TASK DIRECTIONS: The whole listing needs to be returned exactly as it appears.

RECORD SET:

Nitrogen metabolism in Ectothiorhodospira mobilis DSM 4180
Subsystem of EMBL GEMs Ectothiorhodospira mobilis DSM 4180, a genome-scale metabolic model of Ectothiorhodospira mobilis DSM 4180. It holds 8 reactions and 12 genes.
The model file names no subsystems; reactions are grouped by the subsystem or pathway that their identifiers have in BiGG, VMH, KEGG or MetaCyc.

1. Agmatine deaminase (AGMDA), EC 3.5.3.12
   Agmatine + H2O -> H+ + Ammonium + N-Carbamoylputrescine  (cytosol)
   Genes: WP_090483846.1

2. N-carbamoylputrescine amidohydrolase (CBPAH)
   2 H+ + 2 H2O + N-Carbamoylputrescine -> Bicarbonate + Ammonium + Putrescine  (cytosol)
   Genes: WP_090484044.1

3. Allantoinase (ALLTN), EC 3.5.2.5
   Allantoin + H2O -> Allantoate + H+  (cytosol)

4. GLYCL 2 (GLYCL_2), EC 2.1.2.10
   CO2 + 5,10-Methylenetetrahydrofolate + Nicotinamide adenine dinucleotide - reduced + Ammonium -> Glycine + Nicotinamide adenine dinucleotide + 5,6,7,8-Tetrahydrofolate  (cytosol)
   Genes: WP_090484426.1

5. Nitrous oxide reductase (nadh) (N2OR), EC 1.7.99.6
   H+ + Nitrous oxide + Nicotinamide adenine dinucleotide - reduced -> H2O + Nicotinamide adenine dinucleotide + Nitrogen  (cytosol)
   Genes: WP_090487544.1

6. Nitrogenase (NIT1b)
   16 ATP + 16 H2O + 4 Ferredoxin (reduced form 4:2) + Nitrogen -> 16 ADP + 6 H+ + H2 + 2 Ammonium + 16 Phosphate + 4 Ferredoxin (oxidized form 4:2)  (cytosol)
   Genes: WP_090483971.1 and WP_090483997.1 and WP_090484001.1 and WP_090485541.1 and WP_090485544.1 and WP_090485547.1 and WP_090485551.1

7. Nitrite Reductase (Ubiquinole-8, periplasm) (NTRIR3pp)
   3 Ubiquinol-8 [cytosol] + 2 H+ [periplasm] + Nitrite [periplasm] -> 3 Ubiquinone-8 [cytosol] + 2 H2O [periplasm] + Ammonium [periplasm]

8. Ureidoglycolate hydrolase (UGLYCH), EC 3.5.3.19
   2 H+ + H2O + (-)-Ureidoglycolate -> CO2 + Glyoxylate + 2 Ammonium  (cytosol)
   Genes: WP_090484224.1

Genes: WP_090483846.1, WP_090484044.1, WP_090484426.1, WP_090487544.1, WP_090483971.1, WP_090483997.1, WP_090484001.1, WP_090485541.1, WP_090485544.1, WP_090485547.1, WP_090485551.1, WP_090484224.1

EXERCISE SOLUTION:
Nitrogen metabolism in Ectothiorhodospira mobilis DSM 4180
Subsystem of EMBL GEMs Ectothiorhodospira mobilis DSM 4180, a genome-scale metabolic model of Ectothiorhodospira mobilis DSM 4180. It holds 8 reactions and 12 genes.
The model file names no subsystems; reactions are grouped by the subsystem or pathway that their identifiers have in BiGG, VMH, KEGG or MetaCyc.

1. Agmatine deaminase (AGMDA), EC 3.5.3.12
   Agmatine + H2O -> H+ + Ammonium + N-Carbamoylputrescine  (cytosol)
   Genes: WP_090483846.1

2. N-carbamoylputrescine amidohydrolase (CBPAH)
   2 H+ + 2 H2O + N-Carbamoylputrescine -> Bicarbonate + Ammonium + Putrescine  (cytosol)
   Genes: WP_090484044.1

3. Allantoinase (ALLTN), EC 3.5.2.5
   Allantoin + H2O -> Allantoate + H+  (cytosol)

4. GLYCL 2 (GLYCL_2), EC 2.1.2.10
   CO2 + 5,10-Methylenetetrahydrofolate + Nicotinamide adenine dinucleotide - reduced + Ammonium -> Glycine + Nicotinamide adenine dinucleotide + 5,6,7,8-Tetrahydrofolate  (cytosol)
   Genes: WP_090484426.1

5. Nitrous oxide reductase (nadh) (N2OR), EC 1.7.99.6
   H+ + Nitrous oxide + Nicotinamide adenine dinucleotide - reduced -> H2O + Nicotinamide adenine dinucleotide + Nitrogen  (cytosol)
   Genes: WP_090487544.1

6. Nitrogenase (NIT1b)
   16 ATP + 16 H2O + 4 Ferredoxin (reduced form 4:2) + Nitrogen -> 16 ADP + 6 H+ + H2 + 2 Ammonium + 16 Phosphate + 4 Ferredoxin (oxidized form 4:2)  (cytosol)
   Genes: WP_090483971.1 and WP_090483997.1 and WP_090484001.1 and WP_090485541.1 and WP_090485544.1 and WP_090485547.1 and WP_090485551.1

7. Nitrite Reductase (Ubiquinole-8, periplasm) (NTRIR3pp)
   3 Ubiquinol-8 [cytosol] + 2 H+ [periplasm] + Nitrite [periplasm] -> 3 Ubiquinone-8 [cytosol] + 2 H2O [periplasm] + Ammonium [periplasm]

8. Ureidoglycolate hydrolase (UGLYCH), EC 3.5.3.19
   2 H+ + H2O + (-)-Ureidoglycolate -> CO2 + Glyoxylate + 2 Ammonium  (cytosol)
   Genes: WP_090484224.1

Genes: WP_090483846.1, WP_090484044.1, WP_090484426.1, WP_090487544.1, WP_090483971.1, WP_090483997.1, WP_090484001.1, WP_090485541.1, WP_090485544.1, WP_090485547.1, WP_090485551.1, WP_090484224.1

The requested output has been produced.